There are a few short but notable hiking options nearby. At the end of the road leading further into the park, you will find trailheads for trails to Juney Whank Falls, Indian Creek Falls, and Tom Branch Falls. If you link the three together, you will be enjoying what is informally known as the Three Waterfalls Loop (2.4 miles roundtrip, although you can take shorter options).
The Townsend Wye
This is not an official park picnic area, but plenty of visitors to the Smokies have discovered that the Townsend Wye (also spelled Townsend Y) is a perfect spot to spread out a blanket and enjoy a picnic. It’s right at the Townsend entrance to the park, where two forks of Little River join to create a wye. In addition to the grassy banks, there are also shaded places along the pebbly riverbank below the roadway, good spots to set up a few folding chairs. The river is clear, broad, and calm here, perfect for wading.
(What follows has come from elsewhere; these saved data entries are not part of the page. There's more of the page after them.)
A KEGG organism pathway
Organism: Methylobacterium fujisawaense (Prokaryotes > Bacteria > Alphaproteobacteria > Methylobacterium)
Only part of this genome's gene assignments is listed here.

[Reactions]
  Succinate + Quinone => Fumarate + Hydroquinone. Quinone + Succinate <=> Hydroquinone + Fumarate (R02164, EC 1.3.5.1). Catalysed by succinate dehydrogenase flavoprotein subunit: sdhA (ABC766_06985); succinate dehydrogenase cytochrome b subunit: sdhC (ABC766_06995); succinate dehydrogenase membrane anchor subunit: sdhD (ABC766_06990).
  Ubiquinone + NADH + H+ => Ubiquinol + NAD+. Ubiquinone + NADH + H+ + 4 H+ <=> Ubiquinol + NAD+ + 4 H+ (R11945, EC 7.1.1.2). Catalysed by NADH-quinone oxidoreductase subunit E: nuoE (ABC766_30100); NADH-quinone oxidoreductase subunit F: nuoF (ABC766_30105); NADH-quinone oxidoreductase subunit G: nuoG (ABC766_30110); NADH-quinone oxidoreductase subunit I: nuoI (ABC766_30120); NADH-quinone oxidoreductase subunit K: nuoK (ABC766_30130), nuoK (ABC766_33430).

[Other genes on the map]
  petA (ABC766_06965): ubiquinol-cytochrome c reductase iron-sulfur subunit [K00411; EC 7.1.1.8]
  ABC766_14240: cytochrome ubiquinol oxidase subunit I [K00425; EC 7.1.1.7]
  cydB (ABC766_07425): cytochrome bd ubiquinol oxidase subunit II [K00426; EC 7.1.1.7]
  cydB (ABC766_14235): cytochrome bd ubiquinol oxidase subunit II [K00426; EC 7.1.1.7]
  cydB (ABC766_14500): cytochrome bd ubiquinol oxidase subunit II [K00426; EC 7.1.1.7]
  ppa (ABC766_08345): inorganic pyrophosphatase [K01507; EC 3.6.1.1]
  ppa (ABC766_21090): inorganic pyrophosphatase [K01507; EC 3.6.1.1]
  ABC766_05630: F0F1 ATP synthase subunit C [K02110]
  atpA (ABC766_06225): F-type H+/Na+-transporting ATPase subunit alpha [K02111; EC 7.1.2.2, 7.2.2.1]
  atpD (ABC766_06235): F-type H+/Na+-transporting ATPase subunit beta [K02112; EC 7.1.2.2, 7.2.2.1]
  ABC766_06230: F0F1 ATP synthase subunit gamma [K02115]
  coxB (ABC766_03900): cytochrome c oxidase subunit II [K02275; EC 7.1.1.9]
  coxB (ABC766_10820): cytochrome c oxidase subunit II [K02275; EC 7.1.1.9]
  cyoA (ABC766_31700): cytochrome o ubiquinol oxidase subunit II [K02297; EC 7.1.1.3]
  cyoB (ABC766_31695): cytochrome o ubiquinol oxidase subunit I [K02298; EC 7.1.1.3]
  cyoC (ABC766_31690): cytochrome o ubiquinol oxidase subunit III [K02299]
  cyoD (ABC766_31685): cytochrome o ubiquinol oxidase subunit IV [K02300]
  ppk2 (ABC766_14560): polyphosphate kinase [K22468; EC 2.7.4.34]
  ppk2 (ABC766_22885): polyphosphate kinase [K22468; EC 2.7.4.34]

This pathway is Oxidative phosphorylation - Methylobacterium fujisawaense.
KEGG pathway mfuj00190
Class: Metabolism > Energy metabolism

[Modules complete in this genome]
  NADH:quinone oxidoreductase, prokaryotes (M00144)
  Succinate dehydrogenase, prokaryotes (M00149)
  Cytochrome bc1 complex respiratory unit (M00151)
  Cytochrome c oxidase, prokaryotes (M00155)
  Cytochrome o ubiquinol oxidase (M00417)
  F-type ATPase, prokaryotes and chloroplasts (M00157)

Be aware that you won’t find picnic tables, grills, or restrooms here, although port-a-johns may be available during peak season.

Andrews Bald
Getting to this classic picnic spot—also not an official picnic area—requires taking a hike on Forney Ridge Trail (the part to Andrews Bald is 3.6 miles, roundtrip). The trailhead is in the Kuwohi parking lot, formerly known as Clingmans Dome. While the trail is rocky in spots, especially near that start, there’s not much elevation change. Once you make it to the bald, you can enjoy a nearly 360-degree vista at an elevation of 5,860 feet while you spread your picnic blanket in the wide-open, natural-grass and wildflower meadow.
How and why these grassy balds formed is a mystery; they were already here when the first European settlers arrived. Lightning, ice storms, insects, animal grazing, windstorms, disease, fire, and Native American occupation have all been suggested as causes at various times. Andrews Bald is particularly lovely in July when the high-elevation rhododendrons bloom.